[Initscripts-ng-devel] Defining the workgroup objectives
a-aa
a-aa at hollowtube.mine.nu
Tue Jul 26 01:57:12 UTC 2005
Jay Berkenbilt wrote:
>Henrique de Moraes Holschuh <hmh at debian.org> wrote:
>
>
>
>>Should we have any other objectives? Should we drop any of the
>>objectives listed above, or modify them? Note that defining the
>>design goals for each objective are a separate issue.
>>
>>
>
>I have several suggestions for things that are a little higher level
>than the kinds of things that you're talking about but may still be
>within scope or relevant. Please let me know if they are not. (In
>that case, a clear statement of scope would be in order ;-]) I hope
>that I am not stepping into the territory of "defining the design
>goals" as you specifically mentioned was a separate issue. My
>suggestions below have more of a "requirements" feel than a "design"
>feel to them.
>
> * Is it worth including something about the appearance of the booting
> system in the list of objectives? I think having a standard
> interface for presenting diagnostics to the user (important
> messages, basic success and failure) is pretty important and could
> get tricky for a dependency-based system that may start multiple
> services at once. We have to remember to keep this in mind as we
> design (or adopt) a solution. [Note: I have not looked at any of
> the dependency-based systems, so if they've already addressed this,
> I'm not aware of it.]
>
>
This is relativly simple to do, as we can grab output from every service
and show it nicly by simply dup'ing the file descriptors (initng does this).

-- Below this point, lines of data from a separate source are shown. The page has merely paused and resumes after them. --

273. Formation of C14:0-Ethanolamide (arm) (arm_TETDECAETH)
   H2O + 1-Didecanoylglycerophosphoethanolamine (C12:0 Pe) -> pmet_TETDECAETH  (extracellular)
   Genes: PLD1 or PLD2

274. Formation of C14:0-Ethanolamide (No1) (TETDECAETHNo1)
   0.00029869 prot_Q13393 + pmet_TETDECAETH -> phosphatidate-LD-TAG pool + C14:0-Ethanolamide, Tetradecanoyl Ethanolamide  (extracellular)
   Genes: PLD1

275. Formation of C14:0-Ethanolamide (No2) (TETDECAETHNo2)
   0.00029869 prot_O14939 + pmet_TETDECAETH -> phosphatidate-LD-TAG pool + C14:0-Ethanolamide, Tetradecanoyl Ethanolamide  (extracellular)
   Genes: PLD2

276. Formation of C13:0-Ethanolamide (arm) (arm_TRIDECETH)
   H2O + 1-Tridecanoylglycerophosphoethanolamine (C13:0 Pe) -> pmet_TRIDECETH  (extracellular)
   Genes: PLD1 or PLD2

277. Formation of C13:0-Ethanolamide (No1) (TRIDECETHNo1)
   0.00029869 prot_Q13393 + pmet_TRIDECETH -> phosphatidate-LD-TAG pool + Tridecanoyl Thanolamide (C13:0)  (extracellular)
   Genes: PLD1

278. Formation of C13:0-Ethanolamide (No2) (TRIDECETHNo2)
   0.00029869 prot_O14939 + pmet_TRIDECETH -> phosphatidate-LD-TAG pool + Tridecanoyl Thanolamide (C13:0)  (extracellular)
   Genes: PLD2

279. (No1) (HMR_7591No1)
   1-acylglycerol-3P-LD-TG1 pool [cytosol] + NADP+ [cytosol] + 2.0839e-07 prot_P14550 [extracellular] -> acylglycerone-phosphate [cytosol] + H+ [cytosol] + NADPH [cytosol]
   Genes: AKR1A1

280. (reversible) (No1) (HMR_7591_REVNo1)
   acylglycerone-phosphate [cytosol] + H+ [cytosol] + NADPH [cytosol] + 4.2735e-05 prot_P14550 [extracellular] -> 1-acylglycerol-3P-LD-TG1 pool [cytosol] + NADP+ [cytosol]
   Genes: AKR1A1

281. (arm) (arm_HMR_7611)
   2-acetyl-1-alkyl-sn-glycero-3-phosphocholine + H2O -> pmet_HMR_7611  (cytosol)
   Genes: PAFAH1B1 or PAFAH1B3 or PAFAH2 or PAFAH1B2

282. (No1) (HMR_7611No1)
   pmet_HMR_7611 [cytosol] + 7.5075e-06 prot_P43034 [extracellular] -> 1-organyl-2-lyso-sn-glycero-3-phosphocholine [cytosol] + acetate [cytosol] + H+ [cytosol]
   Genes: PAFAH1B1

283. (No1) (HMR_7613No1)
   1-organyl-2-lyso-sn-glycero-3-phosphocholine [cytosol] + acetyl-CoA [cytosol] + 0.00038389 prot_Q8NF37 [extracellular] -> 2-acetyl-1-alkyl-sn-glycero-3-phosphocholine [cytosol] + CoA [cytosol]
   Genes: LPCAT1

284. (arm) (arm_HMR_8518)
   2-acetyl-1-alkyl-sn-glycero-3-phosphocholine + H2O -> pmet_HMR_8518  (cytosol)
   Genes: PAFAH1B1 or PAFAH1B3 or PAFAH2 or PAFAH1B2

285. (No1) (HMR_8518No1)
   7.5075e-06 prot_P43034 [extracellular] + pmet_HMR_8518 [cytosol] -> 1-alkyl-2-lysoglycerol-3-phosphocholine [cytosol] + acetate [cytosol] + H+ [cytosol]
   Genes: PAFAH1B1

> Obvious comment: Fedora, Ubuntu, and likely others present a much
> more streamlined boot appearance to users while still logging all
> important information. When watching debian boot, it's hard even
> for an advanced system administrator to know which of the reported
> failures are important and which ones aren't.
>
> * Support for interactive startup (as is available in Fedora).
> Supporting this is low-impact as it doesn't really impact
> individual init scripts, but if the interface supports it in a
> well-defined way, init scripts that may start more than one service
> could hook into it to allow the individual services to be
> controlled separately. Interactive startup is great for situations
> in which a system's startup process is being debugged, to
> temporarily work around network outages, or during system
> upgrades.
>
> * Is it out of scope to define or suggest policy about what should
> and should not happen in single user mode? I've personally always
> felt Debian's boot process does far too much in single user mode,
> even if it does allow you to hit CTRL-C. For example, I don't
> think network interfaces should be started there. I think single
> user mode should do the minimum required to get the user to a
> shell. In particular, it shouldn't be doing stuff that may hang or
> cause problems.
>
> Since it will be very hard to get consensus on this, another
> possible way to handle this might be to specify an interface that
> supports administrators tweaking some of this stuff and having
> those tweaks survive across upgrades in much the same way disabling
> service survives across upgrades in Debian currently.
>
>
initng actually has a single.runlevel (not 100% sure it works right now
though), so you could define this yourself.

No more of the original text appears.